▶ **Activity**
Of all the lines below, return only those starting with the line holding "- Dipeptidases: 10, 2" and going on through the line holding "- One carbon pool by folate: 8, 5", exactly as written.
┄┄┄┄┄┄┄┄┄┄┄┄┄┄┄┄┄┄┄┄
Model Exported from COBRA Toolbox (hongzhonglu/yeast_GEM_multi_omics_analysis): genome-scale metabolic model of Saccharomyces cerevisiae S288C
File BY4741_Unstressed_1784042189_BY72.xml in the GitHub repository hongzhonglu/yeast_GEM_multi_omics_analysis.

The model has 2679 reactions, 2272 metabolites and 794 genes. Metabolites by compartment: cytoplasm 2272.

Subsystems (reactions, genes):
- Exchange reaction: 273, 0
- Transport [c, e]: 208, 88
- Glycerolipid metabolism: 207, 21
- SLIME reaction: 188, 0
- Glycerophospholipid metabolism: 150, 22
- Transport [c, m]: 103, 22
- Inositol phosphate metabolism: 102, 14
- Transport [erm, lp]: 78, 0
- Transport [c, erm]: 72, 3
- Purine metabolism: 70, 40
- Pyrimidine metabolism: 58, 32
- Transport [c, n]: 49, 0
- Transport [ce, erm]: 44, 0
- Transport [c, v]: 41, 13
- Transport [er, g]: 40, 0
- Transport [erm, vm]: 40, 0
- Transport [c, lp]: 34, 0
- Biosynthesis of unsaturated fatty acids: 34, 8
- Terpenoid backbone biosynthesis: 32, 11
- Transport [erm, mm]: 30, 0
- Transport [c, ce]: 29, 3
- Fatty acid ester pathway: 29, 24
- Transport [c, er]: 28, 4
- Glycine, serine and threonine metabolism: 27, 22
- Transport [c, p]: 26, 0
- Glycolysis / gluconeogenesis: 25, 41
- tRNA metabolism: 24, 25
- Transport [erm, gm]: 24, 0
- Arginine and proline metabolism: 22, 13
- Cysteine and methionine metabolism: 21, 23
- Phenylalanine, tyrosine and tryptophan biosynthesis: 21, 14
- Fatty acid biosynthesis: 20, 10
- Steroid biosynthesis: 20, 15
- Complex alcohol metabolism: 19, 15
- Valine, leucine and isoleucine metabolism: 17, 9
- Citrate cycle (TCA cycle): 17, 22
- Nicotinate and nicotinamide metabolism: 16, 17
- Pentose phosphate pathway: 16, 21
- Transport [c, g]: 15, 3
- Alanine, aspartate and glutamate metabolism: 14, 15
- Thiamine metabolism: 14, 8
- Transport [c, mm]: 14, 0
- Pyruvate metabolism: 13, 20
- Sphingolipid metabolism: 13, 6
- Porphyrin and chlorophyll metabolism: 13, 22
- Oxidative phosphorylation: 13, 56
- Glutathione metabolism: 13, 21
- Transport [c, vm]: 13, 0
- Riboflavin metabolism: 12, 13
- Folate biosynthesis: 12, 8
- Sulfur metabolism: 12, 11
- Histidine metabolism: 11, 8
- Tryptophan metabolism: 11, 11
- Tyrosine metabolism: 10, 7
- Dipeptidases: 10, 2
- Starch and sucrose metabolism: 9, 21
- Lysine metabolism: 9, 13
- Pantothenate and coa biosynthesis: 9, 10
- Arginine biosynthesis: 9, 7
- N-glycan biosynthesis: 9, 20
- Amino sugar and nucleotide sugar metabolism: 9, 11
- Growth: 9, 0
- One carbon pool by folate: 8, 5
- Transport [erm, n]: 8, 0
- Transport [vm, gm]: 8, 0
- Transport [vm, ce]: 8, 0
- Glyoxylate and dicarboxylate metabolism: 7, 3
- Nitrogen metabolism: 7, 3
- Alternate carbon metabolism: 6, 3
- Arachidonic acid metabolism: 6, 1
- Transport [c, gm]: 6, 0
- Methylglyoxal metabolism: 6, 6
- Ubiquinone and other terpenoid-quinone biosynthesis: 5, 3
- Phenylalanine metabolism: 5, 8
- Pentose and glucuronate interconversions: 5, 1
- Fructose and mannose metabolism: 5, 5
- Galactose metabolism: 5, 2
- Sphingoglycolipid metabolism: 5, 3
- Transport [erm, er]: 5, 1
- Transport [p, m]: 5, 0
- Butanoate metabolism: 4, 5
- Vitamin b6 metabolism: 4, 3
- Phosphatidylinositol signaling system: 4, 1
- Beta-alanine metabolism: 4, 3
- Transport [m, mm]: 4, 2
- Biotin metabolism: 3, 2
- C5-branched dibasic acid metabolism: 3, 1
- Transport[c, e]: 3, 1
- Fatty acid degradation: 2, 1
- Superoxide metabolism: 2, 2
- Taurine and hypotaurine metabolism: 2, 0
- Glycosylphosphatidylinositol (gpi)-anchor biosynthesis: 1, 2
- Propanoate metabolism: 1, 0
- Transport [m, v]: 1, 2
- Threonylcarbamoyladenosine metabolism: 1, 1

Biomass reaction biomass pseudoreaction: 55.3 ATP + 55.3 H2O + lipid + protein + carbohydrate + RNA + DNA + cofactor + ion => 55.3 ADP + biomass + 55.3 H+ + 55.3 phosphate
┄┄┄┄┄┄┄┄┄┄┄┄┄┄┄┄┄┄┄┄
▶ **Reply to the task**
- Dipeptidases: 10, 2
- Starch and sucrose metabolism: 9, 21
- Lysine metabolism: 9, 13
- Pantothenate and coa biosynthesis: 9, 10
- Arginine biosynthesis: 9, 7
- N-glycan biosynthesis: 9, 20
- Amino sugar and nucleotide sugar metabolism: 9, 11
- Growth: 9, 0
- One carbon pool by folate: 8, 5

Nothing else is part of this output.